▶ Data extracts:
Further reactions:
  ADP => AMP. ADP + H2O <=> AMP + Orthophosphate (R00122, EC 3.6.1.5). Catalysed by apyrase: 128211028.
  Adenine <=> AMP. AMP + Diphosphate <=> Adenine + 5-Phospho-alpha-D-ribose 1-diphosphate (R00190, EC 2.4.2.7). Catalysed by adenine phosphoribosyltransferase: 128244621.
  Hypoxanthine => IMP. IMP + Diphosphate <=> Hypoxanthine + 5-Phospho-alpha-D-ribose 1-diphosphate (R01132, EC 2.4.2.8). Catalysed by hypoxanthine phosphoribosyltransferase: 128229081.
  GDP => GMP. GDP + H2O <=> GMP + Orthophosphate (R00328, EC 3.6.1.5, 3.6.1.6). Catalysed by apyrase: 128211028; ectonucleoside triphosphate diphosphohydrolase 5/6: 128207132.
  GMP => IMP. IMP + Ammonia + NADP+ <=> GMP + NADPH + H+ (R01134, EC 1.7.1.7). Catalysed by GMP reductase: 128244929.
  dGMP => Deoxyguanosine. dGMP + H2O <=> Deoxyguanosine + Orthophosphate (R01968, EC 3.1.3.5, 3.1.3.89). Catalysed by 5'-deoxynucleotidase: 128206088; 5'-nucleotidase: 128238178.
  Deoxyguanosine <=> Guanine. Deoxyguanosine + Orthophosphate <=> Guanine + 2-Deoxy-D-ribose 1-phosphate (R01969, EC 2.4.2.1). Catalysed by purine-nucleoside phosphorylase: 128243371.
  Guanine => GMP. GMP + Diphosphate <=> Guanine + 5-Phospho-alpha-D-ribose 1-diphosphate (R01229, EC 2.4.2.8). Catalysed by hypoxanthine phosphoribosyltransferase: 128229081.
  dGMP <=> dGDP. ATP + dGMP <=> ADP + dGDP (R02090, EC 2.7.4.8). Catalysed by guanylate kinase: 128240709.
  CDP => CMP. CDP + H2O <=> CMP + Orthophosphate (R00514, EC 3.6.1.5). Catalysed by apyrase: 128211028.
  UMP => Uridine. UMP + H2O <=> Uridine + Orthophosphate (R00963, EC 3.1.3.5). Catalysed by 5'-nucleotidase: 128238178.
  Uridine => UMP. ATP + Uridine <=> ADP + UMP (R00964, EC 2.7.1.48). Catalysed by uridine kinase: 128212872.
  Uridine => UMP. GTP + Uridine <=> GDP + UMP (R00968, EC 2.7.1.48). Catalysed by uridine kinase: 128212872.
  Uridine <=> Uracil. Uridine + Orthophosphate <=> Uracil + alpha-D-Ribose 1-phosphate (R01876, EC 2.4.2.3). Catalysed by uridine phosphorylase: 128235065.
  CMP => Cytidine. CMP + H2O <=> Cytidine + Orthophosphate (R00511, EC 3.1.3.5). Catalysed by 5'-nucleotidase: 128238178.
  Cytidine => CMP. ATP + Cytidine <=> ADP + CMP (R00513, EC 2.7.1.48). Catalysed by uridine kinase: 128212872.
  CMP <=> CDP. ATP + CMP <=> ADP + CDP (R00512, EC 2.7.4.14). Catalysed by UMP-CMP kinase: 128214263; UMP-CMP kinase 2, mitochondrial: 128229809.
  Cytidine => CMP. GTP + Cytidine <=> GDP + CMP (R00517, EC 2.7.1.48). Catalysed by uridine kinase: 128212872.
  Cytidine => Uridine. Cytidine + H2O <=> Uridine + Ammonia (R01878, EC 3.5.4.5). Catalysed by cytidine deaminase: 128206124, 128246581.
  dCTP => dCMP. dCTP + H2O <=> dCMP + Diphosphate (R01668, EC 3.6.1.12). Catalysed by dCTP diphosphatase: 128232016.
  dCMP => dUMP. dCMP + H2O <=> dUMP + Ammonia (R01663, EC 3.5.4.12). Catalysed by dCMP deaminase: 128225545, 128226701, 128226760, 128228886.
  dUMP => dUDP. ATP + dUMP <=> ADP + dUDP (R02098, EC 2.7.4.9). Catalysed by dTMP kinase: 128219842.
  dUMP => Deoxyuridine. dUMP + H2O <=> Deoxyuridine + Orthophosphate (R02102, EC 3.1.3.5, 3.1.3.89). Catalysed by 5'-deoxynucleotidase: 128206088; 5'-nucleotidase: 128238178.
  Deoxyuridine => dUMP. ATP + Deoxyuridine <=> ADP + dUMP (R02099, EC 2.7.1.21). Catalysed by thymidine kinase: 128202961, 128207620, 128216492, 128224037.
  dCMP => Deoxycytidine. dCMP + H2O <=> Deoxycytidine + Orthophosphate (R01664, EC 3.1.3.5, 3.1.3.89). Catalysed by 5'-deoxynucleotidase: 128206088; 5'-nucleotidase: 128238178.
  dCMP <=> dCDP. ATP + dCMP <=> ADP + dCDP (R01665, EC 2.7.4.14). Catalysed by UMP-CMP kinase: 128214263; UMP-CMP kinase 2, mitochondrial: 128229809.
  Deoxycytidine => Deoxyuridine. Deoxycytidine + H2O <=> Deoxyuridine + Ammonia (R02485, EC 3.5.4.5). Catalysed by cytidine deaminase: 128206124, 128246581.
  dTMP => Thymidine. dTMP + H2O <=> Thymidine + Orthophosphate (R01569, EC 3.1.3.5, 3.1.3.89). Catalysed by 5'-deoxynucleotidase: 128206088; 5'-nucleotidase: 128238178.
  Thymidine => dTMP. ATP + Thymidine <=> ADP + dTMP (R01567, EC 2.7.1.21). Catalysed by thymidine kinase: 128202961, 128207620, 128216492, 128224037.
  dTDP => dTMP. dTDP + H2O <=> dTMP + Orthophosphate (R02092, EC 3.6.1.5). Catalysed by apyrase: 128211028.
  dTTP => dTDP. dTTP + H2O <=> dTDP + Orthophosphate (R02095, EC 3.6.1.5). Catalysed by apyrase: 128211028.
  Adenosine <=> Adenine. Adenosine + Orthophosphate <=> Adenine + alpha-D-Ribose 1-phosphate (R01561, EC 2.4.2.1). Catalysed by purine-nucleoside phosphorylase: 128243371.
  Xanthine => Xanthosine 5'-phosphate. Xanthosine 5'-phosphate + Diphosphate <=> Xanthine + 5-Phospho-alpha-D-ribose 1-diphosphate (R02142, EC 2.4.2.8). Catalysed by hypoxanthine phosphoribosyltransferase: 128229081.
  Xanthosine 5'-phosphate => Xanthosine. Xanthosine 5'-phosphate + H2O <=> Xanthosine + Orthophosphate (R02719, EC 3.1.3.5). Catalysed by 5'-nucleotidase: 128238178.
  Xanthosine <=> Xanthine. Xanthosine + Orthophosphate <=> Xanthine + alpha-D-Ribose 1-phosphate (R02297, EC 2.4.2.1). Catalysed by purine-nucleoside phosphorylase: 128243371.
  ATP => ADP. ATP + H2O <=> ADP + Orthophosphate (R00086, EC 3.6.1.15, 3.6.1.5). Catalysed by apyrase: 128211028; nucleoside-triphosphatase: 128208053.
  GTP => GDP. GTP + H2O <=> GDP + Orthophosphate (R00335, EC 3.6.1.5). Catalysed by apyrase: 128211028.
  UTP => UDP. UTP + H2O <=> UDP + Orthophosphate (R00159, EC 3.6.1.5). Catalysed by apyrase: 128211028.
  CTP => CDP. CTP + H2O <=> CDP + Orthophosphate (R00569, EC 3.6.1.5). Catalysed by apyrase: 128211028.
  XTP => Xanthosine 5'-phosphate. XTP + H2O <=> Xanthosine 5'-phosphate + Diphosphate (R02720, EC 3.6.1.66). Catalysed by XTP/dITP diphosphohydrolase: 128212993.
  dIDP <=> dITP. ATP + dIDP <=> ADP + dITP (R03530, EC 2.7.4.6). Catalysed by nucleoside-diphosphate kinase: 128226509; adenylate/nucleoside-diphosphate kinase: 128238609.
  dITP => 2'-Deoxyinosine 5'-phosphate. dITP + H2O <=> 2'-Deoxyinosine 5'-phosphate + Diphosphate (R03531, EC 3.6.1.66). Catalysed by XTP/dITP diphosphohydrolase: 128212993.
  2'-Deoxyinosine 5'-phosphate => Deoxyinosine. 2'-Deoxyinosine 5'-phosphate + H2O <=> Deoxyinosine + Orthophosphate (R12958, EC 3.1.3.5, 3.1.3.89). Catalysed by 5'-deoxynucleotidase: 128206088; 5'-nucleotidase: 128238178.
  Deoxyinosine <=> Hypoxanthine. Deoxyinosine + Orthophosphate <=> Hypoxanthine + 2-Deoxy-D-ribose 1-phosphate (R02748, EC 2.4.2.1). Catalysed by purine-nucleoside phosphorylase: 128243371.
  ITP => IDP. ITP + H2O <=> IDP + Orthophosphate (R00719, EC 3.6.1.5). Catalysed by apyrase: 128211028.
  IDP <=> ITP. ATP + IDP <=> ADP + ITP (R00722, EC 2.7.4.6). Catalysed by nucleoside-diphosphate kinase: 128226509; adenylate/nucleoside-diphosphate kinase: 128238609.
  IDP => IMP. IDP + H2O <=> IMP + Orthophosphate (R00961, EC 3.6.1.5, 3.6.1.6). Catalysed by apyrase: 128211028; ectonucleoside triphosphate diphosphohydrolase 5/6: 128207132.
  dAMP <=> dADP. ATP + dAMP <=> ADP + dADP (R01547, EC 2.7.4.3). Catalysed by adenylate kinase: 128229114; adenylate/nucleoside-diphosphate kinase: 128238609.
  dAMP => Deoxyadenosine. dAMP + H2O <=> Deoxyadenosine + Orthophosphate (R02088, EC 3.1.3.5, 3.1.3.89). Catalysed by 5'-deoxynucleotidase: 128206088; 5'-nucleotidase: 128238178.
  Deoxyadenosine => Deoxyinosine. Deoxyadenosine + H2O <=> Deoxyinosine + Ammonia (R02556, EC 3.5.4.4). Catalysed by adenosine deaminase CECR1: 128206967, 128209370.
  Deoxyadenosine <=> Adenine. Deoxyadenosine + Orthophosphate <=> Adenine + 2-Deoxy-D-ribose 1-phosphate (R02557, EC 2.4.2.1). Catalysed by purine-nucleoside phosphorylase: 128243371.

---

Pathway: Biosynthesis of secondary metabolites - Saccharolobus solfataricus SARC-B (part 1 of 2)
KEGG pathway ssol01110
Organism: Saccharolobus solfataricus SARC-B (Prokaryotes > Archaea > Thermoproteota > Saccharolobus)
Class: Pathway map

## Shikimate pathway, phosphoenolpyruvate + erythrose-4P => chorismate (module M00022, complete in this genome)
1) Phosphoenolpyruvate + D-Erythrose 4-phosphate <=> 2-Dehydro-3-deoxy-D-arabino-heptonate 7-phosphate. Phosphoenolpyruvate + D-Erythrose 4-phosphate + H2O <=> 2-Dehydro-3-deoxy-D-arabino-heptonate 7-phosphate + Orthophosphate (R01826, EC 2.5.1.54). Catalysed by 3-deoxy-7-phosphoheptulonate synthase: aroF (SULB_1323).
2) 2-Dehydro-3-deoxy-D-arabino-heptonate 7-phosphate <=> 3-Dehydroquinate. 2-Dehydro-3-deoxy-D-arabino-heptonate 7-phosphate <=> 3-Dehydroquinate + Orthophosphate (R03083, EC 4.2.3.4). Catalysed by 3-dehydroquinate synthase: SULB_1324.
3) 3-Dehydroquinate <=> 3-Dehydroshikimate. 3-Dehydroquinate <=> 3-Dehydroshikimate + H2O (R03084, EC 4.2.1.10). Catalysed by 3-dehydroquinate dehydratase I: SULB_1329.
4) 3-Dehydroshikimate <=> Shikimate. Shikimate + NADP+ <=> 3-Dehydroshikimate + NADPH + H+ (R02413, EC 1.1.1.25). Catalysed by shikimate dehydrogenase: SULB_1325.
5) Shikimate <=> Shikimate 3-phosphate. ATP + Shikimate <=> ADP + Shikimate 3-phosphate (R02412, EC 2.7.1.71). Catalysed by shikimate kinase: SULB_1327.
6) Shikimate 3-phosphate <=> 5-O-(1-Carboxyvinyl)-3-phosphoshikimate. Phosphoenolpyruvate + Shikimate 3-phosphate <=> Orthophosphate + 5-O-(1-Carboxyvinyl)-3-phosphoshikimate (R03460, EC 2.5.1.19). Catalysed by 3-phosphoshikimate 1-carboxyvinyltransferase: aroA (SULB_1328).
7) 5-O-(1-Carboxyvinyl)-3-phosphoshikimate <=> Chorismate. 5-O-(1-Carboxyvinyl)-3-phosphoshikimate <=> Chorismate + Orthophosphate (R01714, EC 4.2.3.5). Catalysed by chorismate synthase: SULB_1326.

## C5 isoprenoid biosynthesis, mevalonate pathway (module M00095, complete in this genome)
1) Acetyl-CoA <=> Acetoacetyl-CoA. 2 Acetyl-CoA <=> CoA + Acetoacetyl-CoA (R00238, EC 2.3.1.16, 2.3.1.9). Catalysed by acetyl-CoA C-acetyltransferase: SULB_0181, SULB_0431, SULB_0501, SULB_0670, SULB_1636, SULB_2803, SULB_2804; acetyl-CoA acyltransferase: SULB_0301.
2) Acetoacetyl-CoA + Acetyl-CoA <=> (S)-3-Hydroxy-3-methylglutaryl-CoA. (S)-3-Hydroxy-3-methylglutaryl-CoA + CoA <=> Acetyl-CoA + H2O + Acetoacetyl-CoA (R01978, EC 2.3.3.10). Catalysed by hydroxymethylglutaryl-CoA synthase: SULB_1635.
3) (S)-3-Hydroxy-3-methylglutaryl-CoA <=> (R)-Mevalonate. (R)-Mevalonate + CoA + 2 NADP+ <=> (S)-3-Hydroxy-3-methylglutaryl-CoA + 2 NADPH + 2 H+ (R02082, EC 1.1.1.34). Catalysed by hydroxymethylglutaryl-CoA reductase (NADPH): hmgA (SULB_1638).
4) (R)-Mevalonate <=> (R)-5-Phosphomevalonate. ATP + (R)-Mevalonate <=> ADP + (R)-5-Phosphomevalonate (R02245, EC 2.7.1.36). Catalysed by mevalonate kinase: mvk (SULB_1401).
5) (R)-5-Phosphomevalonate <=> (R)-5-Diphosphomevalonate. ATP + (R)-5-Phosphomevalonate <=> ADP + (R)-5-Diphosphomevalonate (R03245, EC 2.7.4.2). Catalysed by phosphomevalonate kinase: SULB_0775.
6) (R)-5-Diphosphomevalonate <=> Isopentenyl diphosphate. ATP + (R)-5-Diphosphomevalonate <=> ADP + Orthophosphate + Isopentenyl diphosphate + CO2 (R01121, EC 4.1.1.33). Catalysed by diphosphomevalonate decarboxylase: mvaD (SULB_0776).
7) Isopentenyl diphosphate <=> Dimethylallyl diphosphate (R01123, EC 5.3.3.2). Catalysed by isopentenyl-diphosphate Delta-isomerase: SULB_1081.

...

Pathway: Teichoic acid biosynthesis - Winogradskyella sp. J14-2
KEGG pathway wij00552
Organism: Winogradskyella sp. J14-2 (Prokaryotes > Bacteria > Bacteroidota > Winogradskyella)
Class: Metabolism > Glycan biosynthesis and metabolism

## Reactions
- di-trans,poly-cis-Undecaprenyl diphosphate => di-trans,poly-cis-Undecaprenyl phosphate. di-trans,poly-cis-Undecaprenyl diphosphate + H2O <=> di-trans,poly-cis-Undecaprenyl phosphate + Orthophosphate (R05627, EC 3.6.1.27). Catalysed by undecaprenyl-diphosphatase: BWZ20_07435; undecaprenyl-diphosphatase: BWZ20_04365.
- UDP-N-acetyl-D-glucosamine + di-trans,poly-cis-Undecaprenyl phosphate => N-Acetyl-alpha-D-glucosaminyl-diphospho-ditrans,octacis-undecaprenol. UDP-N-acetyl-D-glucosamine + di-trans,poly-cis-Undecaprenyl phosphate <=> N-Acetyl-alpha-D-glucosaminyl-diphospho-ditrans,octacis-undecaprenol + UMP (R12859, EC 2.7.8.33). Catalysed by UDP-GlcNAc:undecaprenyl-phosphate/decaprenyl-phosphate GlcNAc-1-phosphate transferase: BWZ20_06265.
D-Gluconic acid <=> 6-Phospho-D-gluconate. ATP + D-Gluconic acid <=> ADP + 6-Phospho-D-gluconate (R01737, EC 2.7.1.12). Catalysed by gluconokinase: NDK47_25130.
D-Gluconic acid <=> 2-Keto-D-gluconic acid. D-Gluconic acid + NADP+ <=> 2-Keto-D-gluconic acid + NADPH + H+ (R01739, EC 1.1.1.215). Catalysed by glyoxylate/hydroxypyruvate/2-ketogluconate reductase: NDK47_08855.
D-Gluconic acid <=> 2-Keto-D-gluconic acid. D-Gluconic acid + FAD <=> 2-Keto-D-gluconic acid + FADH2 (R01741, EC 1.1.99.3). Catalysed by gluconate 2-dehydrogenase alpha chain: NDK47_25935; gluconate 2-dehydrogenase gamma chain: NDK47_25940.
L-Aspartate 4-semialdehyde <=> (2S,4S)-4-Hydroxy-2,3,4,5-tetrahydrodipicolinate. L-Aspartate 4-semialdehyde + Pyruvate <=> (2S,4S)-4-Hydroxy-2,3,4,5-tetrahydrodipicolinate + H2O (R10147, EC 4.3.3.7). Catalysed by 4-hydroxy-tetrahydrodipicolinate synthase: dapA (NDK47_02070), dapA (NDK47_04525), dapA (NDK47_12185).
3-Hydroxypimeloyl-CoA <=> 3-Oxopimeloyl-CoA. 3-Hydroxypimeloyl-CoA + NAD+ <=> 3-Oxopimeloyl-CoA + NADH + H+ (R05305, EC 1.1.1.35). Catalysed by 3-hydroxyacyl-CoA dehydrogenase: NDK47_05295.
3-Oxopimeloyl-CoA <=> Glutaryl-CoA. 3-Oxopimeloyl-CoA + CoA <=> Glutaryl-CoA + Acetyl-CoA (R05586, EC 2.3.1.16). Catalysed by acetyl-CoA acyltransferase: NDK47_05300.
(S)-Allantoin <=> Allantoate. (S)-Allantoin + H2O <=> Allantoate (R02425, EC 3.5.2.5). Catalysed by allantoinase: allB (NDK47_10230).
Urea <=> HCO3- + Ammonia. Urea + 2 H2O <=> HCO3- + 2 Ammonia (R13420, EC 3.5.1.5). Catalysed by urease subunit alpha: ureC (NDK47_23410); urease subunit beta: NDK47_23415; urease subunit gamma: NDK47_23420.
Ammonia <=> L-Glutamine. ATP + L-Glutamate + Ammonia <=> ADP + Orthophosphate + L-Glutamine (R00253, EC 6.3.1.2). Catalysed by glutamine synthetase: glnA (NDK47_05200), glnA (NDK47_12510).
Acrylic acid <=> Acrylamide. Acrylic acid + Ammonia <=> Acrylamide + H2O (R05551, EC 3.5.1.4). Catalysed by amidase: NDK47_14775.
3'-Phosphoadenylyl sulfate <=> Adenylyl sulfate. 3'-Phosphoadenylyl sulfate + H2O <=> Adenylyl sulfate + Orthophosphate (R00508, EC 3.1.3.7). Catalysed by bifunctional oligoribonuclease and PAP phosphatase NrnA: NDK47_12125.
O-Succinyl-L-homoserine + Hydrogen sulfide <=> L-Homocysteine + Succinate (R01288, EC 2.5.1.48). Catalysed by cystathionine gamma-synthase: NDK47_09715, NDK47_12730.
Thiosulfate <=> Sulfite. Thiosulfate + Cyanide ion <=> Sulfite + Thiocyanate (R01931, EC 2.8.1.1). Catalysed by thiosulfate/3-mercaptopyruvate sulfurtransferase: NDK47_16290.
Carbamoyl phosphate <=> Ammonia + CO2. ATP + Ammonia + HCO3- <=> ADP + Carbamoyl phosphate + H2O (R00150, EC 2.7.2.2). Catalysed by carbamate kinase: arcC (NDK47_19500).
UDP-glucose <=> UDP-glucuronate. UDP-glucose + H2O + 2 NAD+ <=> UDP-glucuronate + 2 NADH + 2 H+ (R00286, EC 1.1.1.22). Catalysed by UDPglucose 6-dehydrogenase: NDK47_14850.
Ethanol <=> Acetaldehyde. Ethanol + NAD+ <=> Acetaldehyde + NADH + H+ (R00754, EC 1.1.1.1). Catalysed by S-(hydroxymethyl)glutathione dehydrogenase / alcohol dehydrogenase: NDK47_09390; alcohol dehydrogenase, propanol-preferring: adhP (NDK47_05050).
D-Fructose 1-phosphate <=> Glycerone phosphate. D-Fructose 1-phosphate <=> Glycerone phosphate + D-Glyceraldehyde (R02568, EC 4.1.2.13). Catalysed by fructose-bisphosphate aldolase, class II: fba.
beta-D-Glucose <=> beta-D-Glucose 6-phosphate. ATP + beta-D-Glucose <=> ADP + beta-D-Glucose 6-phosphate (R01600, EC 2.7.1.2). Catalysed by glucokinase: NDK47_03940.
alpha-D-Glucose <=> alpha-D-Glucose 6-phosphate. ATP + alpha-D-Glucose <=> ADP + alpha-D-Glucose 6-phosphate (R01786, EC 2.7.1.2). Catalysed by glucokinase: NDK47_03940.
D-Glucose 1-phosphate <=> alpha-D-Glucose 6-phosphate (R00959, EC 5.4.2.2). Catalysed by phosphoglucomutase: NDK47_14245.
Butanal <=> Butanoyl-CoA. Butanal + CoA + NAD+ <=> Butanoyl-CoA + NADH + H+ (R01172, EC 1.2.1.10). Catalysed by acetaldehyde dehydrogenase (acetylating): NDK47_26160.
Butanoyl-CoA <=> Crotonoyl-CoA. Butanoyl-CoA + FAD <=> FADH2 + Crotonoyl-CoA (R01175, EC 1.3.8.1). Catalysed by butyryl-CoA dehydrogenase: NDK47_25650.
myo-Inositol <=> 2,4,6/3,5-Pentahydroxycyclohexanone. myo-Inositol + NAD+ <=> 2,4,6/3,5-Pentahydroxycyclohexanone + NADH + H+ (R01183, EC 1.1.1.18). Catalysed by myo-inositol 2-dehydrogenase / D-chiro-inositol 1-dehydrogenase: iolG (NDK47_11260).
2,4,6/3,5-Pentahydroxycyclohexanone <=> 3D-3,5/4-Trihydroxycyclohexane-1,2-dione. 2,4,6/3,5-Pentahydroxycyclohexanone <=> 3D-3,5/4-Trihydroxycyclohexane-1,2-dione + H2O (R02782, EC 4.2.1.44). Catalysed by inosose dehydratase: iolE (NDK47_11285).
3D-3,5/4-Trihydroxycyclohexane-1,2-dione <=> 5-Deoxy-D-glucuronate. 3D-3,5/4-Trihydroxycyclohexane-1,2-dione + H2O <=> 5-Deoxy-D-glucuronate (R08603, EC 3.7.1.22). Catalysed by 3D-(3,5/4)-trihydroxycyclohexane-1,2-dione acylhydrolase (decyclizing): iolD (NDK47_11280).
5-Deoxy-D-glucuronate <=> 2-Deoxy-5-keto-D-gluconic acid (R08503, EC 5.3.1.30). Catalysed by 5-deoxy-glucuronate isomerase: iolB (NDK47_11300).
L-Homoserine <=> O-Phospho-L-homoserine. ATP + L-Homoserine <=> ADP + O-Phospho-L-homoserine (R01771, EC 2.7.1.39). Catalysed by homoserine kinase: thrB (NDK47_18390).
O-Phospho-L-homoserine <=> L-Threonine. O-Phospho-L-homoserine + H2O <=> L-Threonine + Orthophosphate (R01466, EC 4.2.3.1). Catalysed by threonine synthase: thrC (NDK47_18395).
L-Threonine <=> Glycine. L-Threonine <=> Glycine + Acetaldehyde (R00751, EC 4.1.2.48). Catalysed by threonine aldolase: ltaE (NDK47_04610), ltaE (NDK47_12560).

▶ What you have to do:
What is needed is each line from the records with the word "Oxopimeloyl" in it.

▶ Exercise response:
3-Hydroxypimeloyl-CoA <=> 3-Oxopimeloyl-CoA. 3-Hydroxypimeloyl-CoA + NAD+ <=> 3-Oxopimeloyl-CoA + NADH + H+ (R05305, EC 1.1.1.35). Catalysed by 3-hydroxyacyl-CoA dehydrogenase: NDK47_05295.
3-Oxopimeloyl-CoA <=> Glutaryl-CoA. 3-Oxopimeloyl-CoA + CoA <=> Glutaryl-CoA + Acetyl-CoA (R05586, EC 2.3.1.16). Catalysed by acetyl-CoA acyltransferase: NDK47_05300.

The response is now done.